Whether or not you are a member of the industry, travel might also be a vitally important part of your life; the way you reward yourself, the past-time that inspires you the most, the activity that gives you a sense of freedom. You might also be wondering how to stay connected to such an important part of life despite having clipped wings.


Here are some suggestions that are working for me:


1/ Organize your travel photos. Finally, yes, there is time to cull, edit and file photos into digital albums, and order prints of favorites using an online service. Even picture frames and photo tiles can be ordered online. Make an album for a friend of a trip you took together and surprise them with it.


2/ Try those complex recipes for foreign dishes that you love and can't get at the moment. It might take a couple of hours, but time is a plentiful ingredient right now. Several years ago, I took a private cooking lesson in Kerala specifically to learn how to make stuffed paratha, the delicious flatbread I eat for breakfast every day when I am in India. I even recorded the lesson on my phone. Last weekend, I finally made them, and they were pretty good. The smells of the spices took me back to a country I can't wait to return to.


3/ Do a craft project inspired by one of your trips. If you're like me, you have photos of cute ideas, and possibly even a drawer full of fabric, beads or other interesting notions purchased with a project in mind. On a trip to Peru, I fell in love with a gorgeous pom-pom room divider, but couldn't find the right color combination, so bought skeins of wool and downloaded instructions on how to make pom-poms. A shopping foray in a vintage kimono store in Tokyo yielded beautiful silk fabric which can easily be taken apart and re-purposed into cushion covers.


4/ Reach out to someone you met on a trip, but haven't followed up with. Remind them of a fun or crazy time you shared, and brighten their day as well as your own. Ask them where they are planning to travel to next; maybe you can meet again. Now, more than ever before, we are all in this together.
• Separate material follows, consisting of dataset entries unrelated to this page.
GO term: aconitate hydratase activity
Species: Saccharomyces cerevisiae S288C
Database: Gene Ontology annotations
Description: Catalysis of the reaction: citrate = isocitrate. The reaction occurs in two steps: (1) citrate = cis-aconitate + H2O, (2) cis-aconitate + H2O = isocitrate. This reaction is the interconversion of citrate and isocitrate via the labile, enzyme-bound intermediate cis-aconitate. Water is removed from one part of the citrate molecule and added back to a different atom to form isocitrate.
Identifier: GO:0003994
Synonyms: aconitase activity
Parent terms: is a hydro-lyase activity
Aspect: molecular function
Evidence codes: IBA biological aspect of ancestor; IDA direct assay; IEA electronic annotation; IMP mutant phenotype; ISS sequence or structural similarity; RCA reviewed computational analysis

Genes annotated directly (2):
- ACO2 (aconitate hydratase ACO2): enables, IEA; IBA; RCA (part of glyoxylate cycle; occurs in cytosol; has input citrate(3-); has output water; has output cis-aconitate(3-)); RCA (part of primary metabolic process; occurs in cytosol; has input citrate(3-); has output water; has output cis-aconitate(3-)); 2 more
- ACO1 (aconitate hydratase ACO1): enables, IDA PMID:1972545; IMP PMID:1972545; IEA; IBA; 6 more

5/ Small Moments journal. Much as I wish I had kept a detailed journal of all of my early trips, I didn't. What I did start doing along the way, is jotting down Small Moments as I traveled. It takes so little time and can be done on a phone. One of mine is watching a herd of about 500 cape buffalo walk through our safari camp on their way to the river in Botswana at sunrise. Another is swimming in the ocean in Australia with my 84 year old mother. Small Moments make me smile.